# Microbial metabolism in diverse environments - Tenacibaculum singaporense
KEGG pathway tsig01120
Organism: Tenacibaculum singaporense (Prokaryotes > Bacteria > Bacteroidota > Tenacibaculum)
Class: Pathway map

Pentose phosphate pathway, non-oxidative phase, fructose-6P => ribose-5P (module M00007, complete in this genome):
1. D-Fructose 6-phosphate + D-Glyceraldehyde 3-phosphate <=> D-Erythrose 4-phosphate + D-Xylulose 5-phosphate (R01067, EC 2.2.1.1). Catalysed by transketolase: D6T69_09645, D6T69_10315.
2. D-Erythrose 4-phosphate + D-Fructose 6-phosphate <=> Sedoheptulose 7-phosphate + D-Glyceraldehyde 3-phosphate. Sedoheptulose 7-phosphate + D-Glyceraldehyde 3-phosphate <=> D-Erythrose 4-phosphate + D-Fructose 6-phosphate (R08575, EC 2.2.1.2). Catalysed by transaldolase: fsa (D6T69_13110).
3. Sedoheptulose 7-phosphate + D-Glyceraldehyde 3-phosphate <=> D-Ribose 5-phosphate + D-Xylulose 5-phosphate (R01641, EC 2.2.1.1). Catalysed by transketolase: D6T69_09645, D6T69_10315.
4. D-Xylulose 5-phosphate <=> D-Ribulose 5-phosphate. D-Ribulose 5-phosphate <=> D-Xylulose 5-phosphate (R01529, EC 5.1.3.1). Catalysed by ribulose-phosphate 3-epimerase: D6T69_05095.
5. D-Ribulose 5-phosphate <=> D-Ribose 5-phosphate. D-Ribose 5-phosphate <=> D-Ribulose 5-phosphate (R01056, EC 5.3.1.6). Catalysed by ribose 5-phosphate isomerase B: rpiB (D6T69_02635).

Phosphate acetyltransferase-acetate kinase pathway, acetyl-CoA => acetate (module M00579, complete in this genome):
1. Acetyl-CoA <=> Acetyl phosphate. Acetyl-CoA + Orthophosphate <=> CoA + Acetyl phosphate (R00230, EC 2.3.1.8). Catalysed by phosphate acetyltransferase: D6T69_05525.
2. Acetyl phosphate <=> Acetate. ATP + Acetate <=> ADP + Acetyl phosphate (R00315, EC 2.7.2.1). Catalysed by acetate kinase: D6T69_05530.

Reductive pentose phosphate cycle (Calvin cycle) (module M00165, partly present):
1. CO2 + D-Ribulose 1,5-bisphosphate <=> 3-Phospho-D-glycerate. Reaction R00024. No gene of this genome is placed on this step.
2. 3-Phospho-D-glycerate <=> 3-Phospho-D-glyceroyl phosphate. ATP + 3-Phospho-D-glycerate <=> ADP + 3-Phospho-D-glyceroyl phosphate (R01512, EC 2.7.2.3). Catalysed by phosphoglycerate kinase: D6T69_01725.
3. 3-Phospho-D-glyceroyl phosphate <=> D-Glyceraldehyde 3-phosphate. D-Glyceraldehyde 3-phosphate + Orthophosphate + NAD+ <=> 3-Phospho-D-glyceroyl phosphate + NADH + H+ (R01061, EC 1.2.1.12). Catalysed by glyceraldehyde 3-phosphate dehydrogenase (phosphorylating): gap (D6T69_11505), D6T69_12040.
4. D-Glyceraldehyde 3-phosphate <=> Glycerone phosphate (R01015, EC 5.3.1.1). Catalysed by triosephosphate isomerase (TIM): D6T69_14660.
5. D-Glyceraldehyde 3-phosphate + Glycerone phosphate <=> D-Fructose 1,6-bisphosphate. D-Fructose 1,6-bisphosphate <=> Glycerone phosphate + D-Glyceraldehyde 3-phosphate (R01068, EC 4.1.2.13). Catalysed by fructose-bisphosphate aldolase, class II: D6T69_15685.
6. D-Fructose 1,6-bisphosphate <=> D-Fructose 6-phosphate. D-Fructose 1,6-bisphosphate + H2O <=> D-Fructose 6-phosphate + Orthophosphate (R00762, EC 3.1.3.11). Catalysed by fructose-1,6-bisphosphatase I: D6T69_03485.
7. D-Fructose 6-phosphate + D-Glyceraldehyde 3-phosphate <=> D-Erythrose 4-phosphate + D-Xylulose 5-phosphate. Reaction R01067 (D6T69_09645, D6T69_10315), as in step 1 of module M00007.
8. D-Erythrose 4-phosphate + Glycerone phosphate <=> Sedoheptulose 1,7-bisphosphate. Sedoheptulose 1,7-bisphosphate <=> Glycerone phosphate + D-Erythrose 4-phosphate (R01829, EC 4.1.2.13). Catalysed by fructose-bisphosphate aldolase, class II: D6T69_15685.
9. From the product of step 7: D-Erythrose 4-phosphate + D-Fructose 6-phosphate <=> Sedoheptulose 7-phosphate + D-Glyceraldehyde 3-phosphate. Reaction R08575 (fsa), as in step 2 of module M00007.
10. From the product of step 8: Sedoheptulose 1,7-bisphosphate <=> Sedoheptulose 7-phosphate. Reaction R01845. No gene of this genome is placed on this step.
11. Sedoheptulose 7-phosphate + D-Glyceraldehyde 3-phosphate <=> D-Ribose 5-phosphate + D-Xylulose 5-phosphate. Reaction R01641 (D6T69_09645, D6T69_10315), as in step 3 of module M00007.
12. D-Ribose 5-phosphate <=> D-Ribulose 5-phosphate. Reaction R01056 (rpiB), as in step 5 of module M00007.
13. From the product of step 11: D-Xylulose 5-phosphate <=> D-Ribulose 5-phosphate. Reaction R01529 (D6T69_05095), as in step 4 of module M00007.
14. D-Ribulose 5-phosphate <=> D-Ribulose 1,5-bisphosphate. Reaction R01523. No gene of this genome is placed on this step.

---

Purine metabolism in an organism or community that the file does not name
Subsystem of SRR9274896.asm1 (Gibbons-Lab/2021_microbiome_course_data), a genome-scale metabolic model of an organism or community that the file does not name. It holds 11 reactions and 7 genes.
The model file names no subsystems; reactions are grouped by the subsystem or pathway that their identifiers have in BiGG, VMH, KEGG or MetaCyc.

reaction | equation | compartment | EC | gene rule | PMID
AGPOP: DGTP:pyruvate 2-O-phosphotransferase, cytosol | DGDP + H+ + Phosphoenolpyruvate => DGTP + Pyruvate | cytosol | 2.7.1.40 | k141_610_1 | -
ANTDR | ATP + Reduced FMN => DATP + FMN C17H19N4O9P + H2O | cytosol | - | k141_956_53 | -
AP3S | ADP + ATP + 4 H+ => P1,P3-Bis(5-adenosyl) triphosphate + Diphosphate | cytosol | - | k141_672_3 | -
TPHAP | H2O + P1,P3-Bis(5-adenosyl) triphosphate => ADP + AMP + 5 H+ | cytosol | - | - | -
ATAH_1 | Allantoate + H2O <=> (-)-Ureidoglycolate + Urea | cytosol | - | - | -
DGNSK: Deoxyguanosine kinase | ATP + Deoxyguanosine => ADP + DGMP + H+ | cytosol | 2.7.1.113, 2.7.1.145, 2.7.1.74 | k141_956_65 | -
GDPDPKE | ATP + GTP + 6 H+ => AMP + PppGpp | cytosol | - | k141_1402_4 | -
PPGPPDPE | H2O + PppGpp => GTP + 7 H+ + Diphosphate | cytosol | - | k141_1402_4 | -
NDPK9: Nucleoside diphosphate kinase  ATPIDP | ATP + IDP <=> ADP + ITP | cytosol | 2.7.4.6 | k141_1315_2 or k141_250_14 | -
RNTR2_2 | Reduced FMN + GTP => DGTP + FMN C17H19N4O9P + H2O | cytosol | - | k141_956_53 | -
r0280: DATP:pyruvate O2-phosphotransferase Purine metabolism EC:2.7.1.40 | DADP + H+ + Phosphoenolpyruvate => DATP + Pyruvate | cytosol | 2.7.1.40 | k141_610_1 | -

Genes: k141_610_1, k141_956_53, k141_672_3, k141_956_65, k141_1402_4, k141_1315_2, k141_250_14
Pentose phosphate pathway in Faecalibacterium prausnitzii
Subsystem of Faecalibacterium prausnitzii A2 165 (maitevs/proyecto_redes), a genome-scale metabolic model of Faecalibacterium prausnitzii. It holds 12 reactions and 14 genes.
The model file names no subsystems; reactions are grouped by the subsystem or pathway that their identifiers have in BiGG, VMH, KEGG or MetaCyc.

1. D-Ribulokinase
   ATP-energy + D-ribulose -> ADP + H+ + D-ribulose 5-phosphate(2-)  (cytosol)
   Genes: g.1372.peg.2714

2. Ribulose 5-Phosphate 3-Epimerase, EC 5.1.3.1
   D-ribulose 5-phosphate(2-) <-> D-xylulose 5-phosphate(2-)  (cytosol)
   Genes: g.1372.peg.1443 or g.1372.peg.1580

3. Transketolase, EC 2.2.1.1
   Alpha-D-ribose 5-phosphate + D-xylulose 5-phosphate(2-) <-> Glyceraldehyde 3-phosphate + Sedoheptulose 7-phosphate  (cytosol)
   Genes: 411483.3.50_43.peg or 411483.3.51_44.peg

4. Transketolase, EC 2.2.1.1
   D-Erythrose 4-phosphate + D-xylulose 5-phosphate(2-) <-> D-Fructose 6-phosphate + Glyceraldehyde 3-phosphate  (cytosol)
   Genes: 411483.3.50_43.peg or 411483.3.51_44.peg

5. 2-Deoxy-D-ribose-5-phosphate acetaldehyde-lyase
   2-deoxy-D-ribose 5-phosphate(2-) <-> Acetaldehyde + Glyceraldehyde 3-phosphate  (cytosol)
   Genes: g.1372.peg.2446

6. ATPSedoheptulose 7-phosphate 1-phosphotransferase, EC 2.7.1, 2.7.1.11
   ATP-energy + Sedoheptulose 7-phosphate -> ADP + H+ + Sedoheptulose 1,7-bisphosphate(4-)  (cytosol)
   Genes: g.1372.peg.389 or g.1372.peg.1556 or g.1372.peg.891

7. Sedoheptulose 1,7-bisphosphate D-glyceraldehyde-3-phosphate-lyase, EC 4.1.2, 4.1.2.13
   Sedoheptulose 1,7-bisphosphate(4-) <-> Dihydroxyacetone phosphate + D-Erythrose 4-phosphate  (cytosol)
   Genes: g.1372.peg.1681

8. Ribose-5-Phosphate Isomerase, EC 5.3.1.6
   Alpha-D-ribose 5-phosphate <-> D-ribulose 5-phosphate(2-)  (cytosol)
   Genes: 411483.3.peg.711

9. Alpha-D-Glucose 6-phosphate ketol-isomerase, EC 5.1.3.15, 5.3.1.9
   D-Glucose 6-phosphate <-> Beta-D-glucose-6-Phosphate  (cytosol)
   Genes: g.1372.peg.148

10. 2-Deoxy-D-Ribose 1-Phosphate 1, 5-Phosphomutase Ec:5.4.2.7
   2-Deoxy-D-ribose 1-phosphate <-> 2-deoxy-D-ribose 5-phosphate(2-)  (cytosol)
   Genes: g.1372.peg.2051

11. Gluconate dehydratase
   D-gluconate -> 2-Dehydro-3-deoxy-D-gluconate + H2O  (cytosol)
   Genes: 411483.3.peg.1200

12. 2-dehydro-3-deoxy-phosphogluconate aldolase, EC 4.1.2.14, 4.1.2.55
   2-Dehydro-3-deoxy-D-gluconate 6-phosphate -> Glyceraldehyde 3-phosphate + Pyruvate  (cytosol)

---

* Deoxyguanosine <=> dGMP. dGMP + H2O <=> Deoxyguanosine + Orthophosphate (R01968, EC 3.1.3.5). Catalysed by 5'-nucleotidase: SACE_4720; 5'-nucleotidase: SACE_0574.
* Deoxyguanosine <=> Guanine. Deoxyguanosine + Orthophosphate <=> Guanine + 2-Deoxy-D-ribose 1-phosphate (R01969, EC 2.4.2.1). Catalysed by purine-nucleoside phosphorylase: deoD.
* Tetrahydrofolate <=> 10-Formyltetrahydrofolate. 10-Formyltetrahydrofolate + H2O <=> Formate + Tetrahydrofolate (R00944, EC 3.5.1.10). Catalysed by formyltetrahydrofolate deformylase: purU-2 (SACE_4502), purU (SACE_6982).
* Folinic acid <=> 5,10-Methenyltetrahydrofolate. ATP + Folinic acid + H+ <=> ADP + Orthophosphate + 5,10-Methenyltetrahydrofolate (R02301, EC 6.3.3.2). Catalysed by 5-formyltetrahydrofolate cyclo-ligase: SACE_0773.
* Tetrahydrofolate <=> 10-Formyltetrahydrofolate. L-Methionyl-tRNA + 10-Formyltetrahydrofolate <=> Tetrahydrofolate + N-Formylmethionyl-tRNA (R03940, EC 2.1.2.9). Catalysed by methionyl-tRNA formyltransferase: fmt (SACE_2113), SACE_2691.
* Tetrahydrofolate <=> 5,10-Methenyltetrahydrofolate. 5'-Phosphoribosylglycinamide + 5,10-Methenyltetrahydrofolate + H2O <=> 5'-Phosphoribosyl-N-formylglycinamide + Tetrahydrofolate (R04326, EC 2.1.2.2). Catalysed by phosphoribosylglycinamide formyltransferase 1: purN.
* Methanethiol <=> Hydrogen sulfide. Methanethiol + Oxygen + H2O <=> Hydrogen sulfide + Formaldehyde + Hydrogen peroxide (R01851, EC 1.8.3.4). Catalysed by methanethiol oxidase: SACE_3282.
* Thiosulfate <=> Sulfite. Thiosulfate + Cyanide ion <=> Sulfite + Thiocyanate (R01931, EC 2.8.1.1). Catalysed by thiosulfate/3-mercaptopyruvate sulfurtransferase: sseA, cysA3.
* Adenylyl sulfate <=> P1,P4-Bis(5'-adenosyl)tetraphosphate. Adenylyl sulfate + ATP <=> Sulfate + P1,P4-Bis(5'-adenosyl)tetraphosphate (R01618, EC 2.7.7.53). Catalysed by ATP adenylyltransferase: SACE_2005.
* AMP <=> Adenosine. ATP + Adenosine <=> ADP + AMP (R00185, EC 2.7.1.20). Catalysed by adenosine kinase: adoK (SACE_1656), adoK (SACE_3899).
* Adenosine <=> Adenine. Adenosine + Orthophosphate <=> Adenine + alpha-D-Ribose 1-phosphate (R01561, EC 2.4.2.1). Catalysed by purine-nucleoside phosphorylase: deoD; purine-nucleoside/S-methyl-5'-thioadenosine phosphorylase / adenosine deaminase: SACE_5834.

→ **Task details**
Only one stretch of the records above is wanted: the lines between the one holding "k141_1402_4, k141_1315_2, k141_250_14" and the one holding "D-ribulose 5-phosphate(2-) <->", inclusive, reproduced exactly.

→ **Result of this exercise**
Genes: k141_610_1, k141_956_53, k141_672_3, k141_956_65, k141_1402_4, k141_1315_2, k141_250_14
Pentose phosphate pathway in Faecalibacterium prausnitzii
Subsystem of Faecalibacterium prausnitzii A2 165 (maitevs/proyecto_redes), a genome-scale metabolic model of Faecalibacterium prausnitzii. It holds 12 reactions and 14 genes.
The model file names no subsystems; reactions are grouped by the subsystem or pathway that their identifiers have in BiGG, VMH, KEGG or MetaCyc.

1. D-Ribulokinase
   ATP-energy + D-ribulose -> ADP + H+ + D-ribulose 5-phosphate(2-)  (cytosol)
   Genes: g.1372.peg.2714

2. Ribulose 5-Phosphate 3-Epimerase, EC 5.1.3.1
   D-ribulose 5-phosphate(2-) <-> D-xylulose 5-phosphate(2-)  (cytosol)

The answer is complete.